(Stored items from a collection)
A KEGG organism pathway
Organism: Amycolatopsis sp. DSM 110486 (Prokaryotes > Bacteria > Actinomycetota > Amycolatopsis)
Only part of this genome's gene assignments is listed here.

Reactions:
  3-Phospho-D-glyceroyl phosphate => D-Glyceraldehyde 3-phosphate. D-Glyceraldehyde 3-phosphate + Orthophosphate + NAD+ <=> 3-Phospho-D-glyceroyl phosphate + NADH + H+ (R01061, EC 1.2.1.12). Catalysed by glyceraldehyde 3-phosphate dehydrogenase (phosphorylating): gap (K1T34_33195), gap (K1T34_48530).
  D-Glyceraldehyde 3-phosphate <=> Glycerone phosphate (R01015, EC 5.3.1.1). Catalysed by triosephosphate isomerase (TIM): tpiA (K1T34_33205).
  D-Erythrose 4-phosphate + D-Fructose 6-phosphate => Sedoheptulose 7-phosphate + D-Glyceraldehyde 3-phosphate. Sedoheptulose 7-phosphate + D-Glyceraldehyde 3-phosphate <=> D-Erythrose 4-phosphate + D-Fructose 6-phosphate (R08575, EC 2.2.1.2). Catalysed by transaldolase: tal (K1T34_01240), tal (K1T34_33245), tal (K1T34_41755), tal (K1T34_42255).
  D-Ribose 5-phosphate <=> D-Ribulose 5-phosphate (R01056, EC 5.3.1.6). Catalysed by ribose 5-phosphate isomerase B: K1T34_04275.
  D-Xylulose 5-phosphate => D-Ribulose 5-phosphate. D-Ribulose 5-phosphate <=> D-Xylulose 5-phosphate (R01529, EC 5.1.3.1). Catalysed by ribulose-phosphate 3-epimerase: rpe (K1T34_19710), rpe (K1T34_32075).

The pathway described above: Carbon fixation in photosynthetic organisms - Amycolatopsis sp. DSM 110486
KEGG pathway amyd00710
Class: Metabolism > Energy metabolism
Aminobenzoate degradation in Desulfobacula toluolica (strain DSM 7467 / Tol2)
Subsystem of Path2Models BMID000000142532, a genome-scale metabolic model of Desulfobacula toluolica (strain DSM 7467 / Tol2). It holds 2 reactions and 2 genes.
The model assigns no subsystems; reactions are grouped by the KEGG pathway of their KEGG reaction. Arrows are two-way because the pipeline did not curate directions.

reaction | equation | compartment | EC | gene rule | PMID
MNXR9744_i: benzoate:CoA ligase (AMP-forming) | diphosphate(3-) + AMP + benzoyl-CoA ⇌ CoA + benzoate + ATP | intracellular | 6.2.1.25 | TOL2_C15650 | -
MNXR1863_i: (S)-3-Hydroxybutanoyl-CoA hydro-lyase | H2O + crotonoyl-CoA(4-) ⇌ (S)-3-hydroxybutanoyl-CoA(4-) | intracellular | 4.2.1.-, 4.2.1.116, 4.2.1.17, 4.2.1.55 | TOL2_C18410 | -

Genes: TOL2_C15650, TOL2_C18410
One subsystem of Lactobacillus plantarum strain FlyG3.1.8 (Tjmoutinho/Lactobacillus), a genome-scale metabolic model of Lactiplantibacillus plantarum: 3 reactions and 5 genes.
The model file names no subsystems; reactions are grouped by the subsystem or pathway that their identifiers have in BiGG, VMH, KEGG or MetaCyc.

1. ATP:acetate phosphotransferase, EC 2.7.2.1, 2.7.2.15
   ATP + Acetate <-> ADP + Acetylphosphate  (cytosol)
   Genes: 1590_._617_._peg_._1342 or 1590_._617_._peg_._1424 or 1590_._617_._peg_._2258

2. acetyl-CoA:phosphate acetyltransferase, EC 2.3.1.8
   Phosphate + Acetyl-CoA <-> CoA + Acetylphosphate  (cytosol)
   Genes: 1590_._617_._peg_._2551

3. L-arginine:taurine amidinotransferase, EC 2.1.4.1
   L-Arginine + Taurine <-> Ornithine + Taurocyamine  (cytosol)
   Genes: 1590_._617_._peg_._3160

Subsystem: Taurine and hypotaurine metabolism
Reaction sequence 4
1. 3-Methyl-2-oxobutanoic acid + Acetyl-CoA => alpha-Isopropylmalate. alpha-Isopropylmalate + CoA <=> Acetyl-CoA + 3-Methyl-2-oxobutanoic acid + H2O (R01213, EC 2.3.3.13). Catalysed by 2-isopropylmalate synthase: leuA (J1N51_06425).
2. alpha-Isopropylmalate => (2R,3S)-3-Isopropylmalate. alpha-Isopropylmalate <=> 2-Isopropylmaleate + H2O (R03968, EC 4.2.1.33). Catalysed by 3-isopropylmalate/(R)-2-methylmalate dehydratase large subunit: leuC (J1N51_06435); 3-isopropylmalate/(R)-2-methylmalate dehydratase small subunit: leuD (J1N51_06440). Then: (2R,3S)-3-Isopropylmalate <=> 2-Isopropylmaleate + H2O (R04001, EC 4.2.1.33). Catalysed by 3-isopropylmalate/(R)-2-methylmalate dehydratase large subunit: leuC; 3-isopropylmalate/(R)-2-methylmalate dehydratase small subunit: leuD.
3. (2R,3S)-3-Isopropylmalate => 4-Methyl-2-oxopentanoate. (2R,3S)-3-Isopropylmalate + NAD+ <=> (2S)-2-Isopropyl-3-oxosuccinate + NADH + H+ (R04426, EC 1.1.1.85). Catalysed by 3-isopropylmalate dehydrogenase: leuB (J1N51_06430). Then: 4-Methyl-2-oxopentanoate + CO2 <=> (2S)-2-Isopropyl-3-oxosuccinate (R01652). Non-enzymatic.

Reaction sequence 5
1. Pyruvate => (R)-2-Methylmalate. Reaction R07399. No gene of this genome is placed on this step.
2. (R)-2-Methylmalate => 2-Methylmaleate. (R)-2-Methylmalate <=> 2-Methylmaleate + H2O (R03896, EC 4.2.1.35). Catalysed by 3-isopropylmalate/(R)-2-methylmalate dehydratase large subunit: leuC; 3-isopropylmalate/(R)-2-methylmalate dehydratase small subunit: leuD.
3. 2-Methylmaleate => D-erythro-3-Methylmalate. 2-Methylmaleate + H2O <=> D-erythro-3-Methylmalate (R03898, EC 4.2.1.35). Catalysed by 3-isopropylmalate/(R)-2-methylmalate dehydratase large subunit: leuC; 3-isopropylmalate/(R)-2-methylmalate dehydratase small subunit: leuD.
4. D-erythro-3-Methylmalate => 2-Oxobutanoate. 2-Oxobutanoate + CO2 + NADH + H+ <=> D-erythro-3-Methylmalate + NAD+ (R00994, EC 1.1.1.85). Catalysed by 3-isopropylmalate dehydrogenase: leuB.

Further reactions
* L-Aspartate => 4-Phospho-L-aspartate. ATP + L-Aspartate <=> ADP + 4-Phospho-L-aspartate (R00480, EC 2.7.2.4). Catalysed by aspartate kinase: lysC (J1N51_02870), J1N51_07165.
* 4-Phospho-L-aspartate => L-Aspartate 4-semialdehyde. L-Aspartate 4-semialdehyde + Orthophosphate + NADP+ <=> 4-Phospho-L-aspartate + NADPH + H+ (R02291, EC 1.2.1.11). Catalysed by aspartate-semialdehyde dehydrogenase: J1N51_14320.
* Links 2-Oxoglutarate + L-Phenylalanine and L-Glutamate + Phenylpyruvate. L-Phenylalanine + 2-Oxoglutarate <=> Phenylpyruvate + L-Glutamate (R00694, EC 2.6.1.1). Catalysed by aspartate aminotransferase: J1N51_13305.
* Links 2-Oxoglutarate + L-Tyrosine and L-Glutamate + 3-(4-Hydroxyphenyl)pyruvate. L-Tyrosine + 2-Oxoglutarate <=> 3-(4-Hydroxyphenyl)pyruvate + L-Glutamate (R00734, EC 2.6.1.1). Catalysed by aspartate aminotransferase: J1N51_13305.
* 2-Oxoglutarate => Succinyl-CoA. 2-Oxoglutarate + CoA + NAD+ <=> Succinyl-CoA + CO2 + NADH + H+ (R08549, EC 1.2.1.105). Catalysed by 2-oxoglutarate dehydrogenase E1 component: sucA (J1N51_00910); dihydrolipoyl dehydrogenase: lpdA (J1N51_12300); 2-oxoglutarate dehydrogenase E2 component (dihydrolipoamide succinyltransferase): odhB (J1N51_00915).
* 2-Oxoadipate => Glutaryl-CoA. 2-Oxoadipate + CoA + NAD+ <=> Glutaryl-CoA + CO2 + NADH + H+ (R01933, EC 1.2.1.-). Catalysed by dihydrolipoyl dehydrogenase: lpdA; 2-oxoglutarate dehydrogenase E2 component (dihydrolipoamide succinyltransferase): odhB.
* Pyruvate => Acetyl-CoA. Pyruvate + CoA + NAD+ <=> Acetyl-CoA + CO2 + NADH + H+ (R00209, EC 1.2.1.104). Catalysed by pyruvate dehydrogenase E1 component: aceE (J1N51_12290); dihydrolipoyl dehydrogenase: lpdA; pyruvate dehydrogenase E2 component (dihydrolipoyllysine-residue acetyltransferase): aceF (J1N51_12295).
* 3-Methyl-2-oxobutanoic acid => 2-Methylpropanoyl-CoA. 3-Methyl-2-oxobutanoic acid + CoA + NAD+ <=> 2-Methylpropanoyl-CoA + CO2 + NADH + H+ (R01210, EC 1.2.1.25). Catalysed by 2-oxoisovalerate dehydrogenase E1 component subunit alpha: J1N51_02020; 2-oxoisovalerate dehydrogenase E1 component subunit beta: J1N51_02015; dihydrolipoyl dehydrogenase: lpdA; 2-oxoisovalerate dehydrogenase E2 component (dihydrolipoyl transacylase): J1N51_02010.
* 2-Oxobutanoate <=> (S)-2-Aminobutanoate. (S)-2-Aminobutanoate + 2-Oxoglutarate <=> 2-Oxobutanoate + L-Glutamate (R10991, EC 2.6.1.42). Catalysed by branched-chain amino acid aminotransferase: J1N51_09215.
* (S)-3-Methyl-2-oxopentanoic acid => (S)-2-Methylbutanoyl-CoA. (S)-3-Methyl-2-oxopentanoic acid + CoA + NAD+ <=> (S)-2-Methylbutanoyl-CoA + CO2 + NADH + H+ (R03171, EC 1.2.1.25). Catalysed by 2-oxoisovalerate dehydrogenase E1 component subunit alpha: J1N51_02020; 2-oxoisovalerate dehydrogenase E1 component subunit beta: J1N51_02015; dihydrolipoyl dehydrogenase: lpdA; 2-oxoisovalerate dehydrogenase E2 component (dihydrolipoyl transacylase): J1N51_02010.
* Oxaloacetate <=> L-Aspartate. L-Aspartate + 2-Oxoglutarate <=> Oxaloacetate + L-Glutamate (R00355, EC 2.6.1.1). Catalysed by aspartate aminotransferase: J1N51_13305.
* alpha-Isopropylmalate => (2R,3S)-3-Isopropylmalate. (2R,3S)-3-Isopropylmalate <=> alpha-Isopropylmalate (R10170, EC 4.2.1.33). Catalysed by 3-isopropylmalate/(R)-2-methylmalate dehydratase large subunit: leuC; 3-isopropylmalate/(R)-2-methylmalate dehydratase small subunit: leuD.
* (2R,3S)-3-Isopropylmalate => 4-Methyl-2-oxopentanoate. (2R,3S)-3-Isopropylmalate + NAD+ <=> 4-Methyl-2-oxopentanoate + CO2 + NADH + H+ (R10052, EC 1.1.1.85). Catalysed by 3-isopropylmalate dehydrogenase: leuB.
* 4-Methyl-2-oxopentanoate <=> L-Leucine. L-Leucine + 2-Oxoglutarate <=> 4-Methyl-2-oxopentanoate + L-Glutamate (R01090, EC 2.6.1.42). Catalysed by branched-chain amino acid aminotransferase: J1N51_09215.
* 4-Methyl-2-oxopentanoate => 3-Methylbutanoyl-CoA. 4-Methyl-2-oxopentanoate + CoA + NAD+ <=> 3-Methylbutanoyl-CoA + CO2 + NADH + H+ (R01651, EC 1.2.1.25). Catalysed by 2-oxoisovalerate dehydrogenase E1 component subunit alpha: J1N51_02020; 2-oxoisovalerate dehydrogenase E1 component subunit beta: J1N51_02015; dihydrolipoyl dehydrogenase: lpdA; 2-oxoisovalerate dehydrogenase E2 component (dihydrolipoyl transacylase): J1N51_02010.
* 2-(2'-Methylthio)ethylmalic acid <=> 3-(2'-Methylthio)ethylmalic acid (R08620, EC 4.2.1.170). Catalysed by 3-isopropylmalate/(R)-2-methylmalate dehydratase large subunit: leuC.
* Links 2-Oxo-5-methylthiopentanoic acid and Homomethionine. 2-Oxo-5-methylthiopentanoic acid + L-Amino acid <=> Homomethionine + 2-Oxo acid (R08622, EC 2.6.1.-). Catalysed by branched-chain amino acid aminotransferase: J1N51_09215.
* 2-(3'-Methylthio)propylmalic acid <=> 3-(3'-Methylthio)propylmalic acid (R08624, EC 4.2.1.170). Catalysed by 3-isopropylmalate/(R)-2-methylmalate dehydratase large subunit: leuC.
* Links 2-Oxo-6-methylthiohexanoic acid and Dihomomethionine. 2-Oxo-6-methylthiohexanoic acid + L-Amino acid <=> Dihomomethionine + 2-Oxo acid (R08626, EC 2.6.1.-). Catalysed by branched-chain amino acid aminotransferase: J1N51_09215.
* 2-(4'-Methylthio)butylmalic acid <=> 3-(4'-Methylthio)butylmalic acid (R08628, EC 4.2.1.170). Catalysed by 3-isopropylmalate/(R)-2-methylmalate dehydratase large subunit: leuC.
* 2-(5'-Methylthio)pentylmalic acid <=> 3-(5'-Methylthio)pentylmalic acid (R08634, EC 4.2.1.170). Catalysed by 3-isopropylmalate/(R)-2-methylmalate dehydratase large subunit: leuC.
* 2-(6'-Methylthio)hexylmalic acid <=> 3-(6'-Methylthio)hexylmalic acid (R08641, EC 4.2.1.170). Catalysed by 3-isopropylmalate/(R)-2-methylmalate dehydratase large subunit: leuC.
* 2-(7'-Methylthio)heptylmalic acid <=> 3-(7'-Methylthio)heptylmalic acid (R08645, EC 4.2.1.170). Catalysed by 3-isopropylmalate/(R)-2-methylmalate dehydratase large subunit: leuC.

This pathway is 2-Oxocarboxylic acid metabolism - Psychrosphaera ytuae.
KEGG pathway psym01210
Class: Pathway map

Modules complete in this genome
* Valine/isoleucine biosynthesis, pyruvate => valine / 2-oxobutanoate => isoleucine (M00019)
* Ornithine biosynthesis, glutamate => ornithine (M00028)
* Citrate cycle, first carbon oxidation, oxaloacetate => 2-oxoglutarate (M00010)
* Citrate cycle, second carbon oxidation, 2-oxoglutarate => oxaloacetate (M00011)
* Leucine biosynthesis, 2-oxoisovalerate => 2-oxoisocaproate (M00432)
* Pyruvate oxidation, pyruvate => acetyl-CoA (M00307)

Assigned task: The lines to output run from the one containing "2-oxobutanoate => isoleucine (M00019)" through the last line of the records above; repeat them exactly and nothing more.

Exercise result:
* Valine/isoleucine biosynthesis, pyruvate => valine / 2-oxobutanoate => isoleucine (M00019)
* Ornithine biosynthesis, glutamate => ornithine (M00028)
* Citrate cycle, first carbon oxidation, oxaloacetate => 2-oxoglutarate (M00010)
* Citrate cycle, second carbon oxidation, 2-oxoglutarate => oxaloacetate (M00011)
* Leucine biosynthesis, 2-oxoisovalerate => 2-oxoisocaproate (M00432)
* Pyruvate oxidation, pyruvate => acetyl-CoA (M00307)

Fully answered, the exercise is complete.